Laura Matthias is an organic farmer and runs a B&B in Vancouver, British Columbia.
$17.00
ISBN-13: 9780143038580
Availability: Usually Ships in 1-5 days
Published: Penguin (Non-Classics), 9/2007
Humans were clearly designed to eat all manner of meats, vegetables, fruits, and grains. But, as
Michael Pollan points out, America's farmers have succeeded so wildly that today's fundamental agricultural issue has become how to deal sensibly with overproduction. The result of this surfeit of grain is behemoth corn processors, who have commoditized the Aztecs' sacred grain and developed ways to separate corn into products wholly removed from its original kernels. This excess food and Americans' wealth and rapid-paced lifestyles now yield supersized portions of less-than-nutritious eatables.
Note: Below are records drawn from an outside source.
- ATP + meso-2,6-Diaminopimelate + UDP-N-acetylmuramoyl-L-alanyl-D-glutamate -> ADP + Phosphate + H+ + UDP-N-acetylmuramoyl-L-alanyl-D-gamma-glutamyl-meso-2-6-diaminopimelate in the cytosol. UDP-N-acetylmuramoyl-L-alanyl-D-glutamate:meso-2,6- (EC 6.3.2.13), encoded by peg.3439.
Subsystem: Methicillin resistance in Staphylococci

- Ornithine + H+ -> CO2 + Putrescine in the cytosol. L-Ornithine carboxy-lyase (EC 4.1.1.17), encoded by (peg.1238) or (peg.977).
- H2O + Agmatine <-> Urea + Putrescine in the cytosol. Agmatine amidinohydrolase (EC 3.5.3.11), encoded by peg.976.
Subsystem: Polyamine Metabolism

- ribose-5-phosphate <-> D-Ribulose5-phosphate in the cytosol. D-Ribose-5-phosphate ketol-isomerase (EC 5.3.1.6), encoded by peg.2059.
Subsystem: D-ribose utilization

- Isopentenyldiphosphate + DMAPP -> PPi + Geranyldiphosphate in the cytosol. Dimethylallyl-diphosphate:isopentenyl-diphosphate (EC 2.5.1.10), encoded by peg.2588.
- Isopentenyldiphosphate + Geranyldiphosphate -> PPi + Farnesyldiphosphate in the cytosol. Geranyl-diphosphate:isopentenyl-diphosphate geranyltrans-transferase (EC 2.5.1.10), encoded by peg.2588.
Subsystem: Carotenoids

- L-Lysine <-> L-beta-Lysine in the cytosol. L-Lysine 2,3-aminomutase (EC 5.4.3.2), encoded by peg.1143.
Subsystem: Lysine degradation

- 2 H2O + NAD + 1-Pyrroline-5-carboxylate <-> NADH + L-Glutamate + H+ in the cytosol. L-1-Pyrroline-5-carboxylate:NAD+ oxidoreductase (EC 1.5.1.12), encoded by peg.2208.
Subsystem: Arginine and Ornithine Degradation

- ATP + D-Tagatose 6-phosphate <-> ADP + D-Tagatose 1,6-biphosphate in the cytosol. ATP:D-tagatose-6-phosphate 1-phosphotransferase (EC 2.7.1.144), encoded by peg.2023.
Subsystem: D-Tagatose and Galactitol Utilization

- H2O + dUTP -> PPi + dUMP in the cytosol. dUTP nucleotidohydrolase (EC 3.6.1.23), encoded by (peg.199) or (peg.2113).
Subsystem: Nudix proteins (nucleoside triphosphate hydrolases)

- H2O + 10-Formyltetrahydrofolate -> Formate + H+ + Tetrahydrofolate in the cytosol. 10-Formyltetrahydrofolate amidohydrolase (EC 3.5.1.10), encoded by peg.3214.
- ATP + 5-Formyltetrahydrofolate -> ADP + Phosphate + 5-10-Methenyltetrahydrofolate in the cytosol. 5-Formyltetrahydrofolate cyclo-ligase (ADP-forming) (EC 6.3.3.2), encoded by peg.2892.
Subsystem: One-carbon metabolism by tetrahydropterines

- ATP + H+ + Propionate <-> ADP + Propionyl phosphate in the cytosol. ATP:acetate phosphotransferase (EC 2.7.2.1), encoded by peg.2254.
Subsystem: Threonine anaerobic catabolism gene cluster

- UDP-glucose <-> UDP-galactose in the cytosol. UDPglucose 4-epimerase (EC 5.1.3.2), encoded by (peg.106) or (peg.118 and peg.119) or (peg.1215) or (peg.1285) or (peg.1892) or (peg.3386 and peg.3387) or (peg.39) or (peg.56) or (peg.61 and peg.63) or (peg.749) or (peg.76) or (peg.82).
Subsystem: N-linked Glycosylation in Bacteria

- ATP + Urea + H2CO3 -> ADP + Phosphate + H+ + Allophanate in the cytosol. Urea:carbon-dioxide ligase (ADP-forming) (EC 6.3.4.6), encoded by (peg.1484) or (peg.2679).
Subsystem: Urea decomposition

- Glycine + H+ + Lipoylprotein -> CO2 + S-Aminomethyldihydrolipoylprotein in the cytosol. glycine:lipoylprotein oxidoreductase (decarboxylating and (EC 1.4.4.2), encoded by peg.722 and peg.723.
- Tetrahydrofolate + S-Aminomethyldihydrolipoylprotein -> NH3 + 5-10-Methylenetetrahydrofolate + Dihydrolipolprotein in the cytosol. S-aminomethyldihydrolipoylprotein:(6S)-tetrahydrofolate (EC 2.1.2.10), encoded by peg.720 and peg.721.
Subsystem: Glycine cleavage system

- ATP + CoA + Acetate + H+ <-> PPi + AMP + Acetyl-CoA in the cytosol. Acetate:CoA ligase (AMP-forming) (EC 6.2.1.1), encoded by (peg.1272) or (peg.2026) or (peg.3415) or (peg.3756).
Subsystem: Protein Acetylation and Deacetylation in Bacteria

Pollan's narrative strategy is simple: he traces four meals back to their ur-species. He starts with a McDonald's lunch, which he and his family gobble up in their car. Surprise: the origin of this meal is a cornfield in Iowa. Corn feeds the steer that turns into the burgers, becomes the oil that cooks the fries and the syrup that sweetens the shakes and the sodas, and makes up 13 of the 38 ingredients (yikes) in the Chicken McNuggets.
Indeed, one of the many eye-openers in the book is the prevalence of corn in the American diet; of the 45,000 items in a supermarket, more than a quarter contain corn. Pollan meditates on the freakishly protean nature of the corn plant and looks at how the food industry has exploited it, to the detriment of everyone from farmers to fat-and-getting-fatter Americans.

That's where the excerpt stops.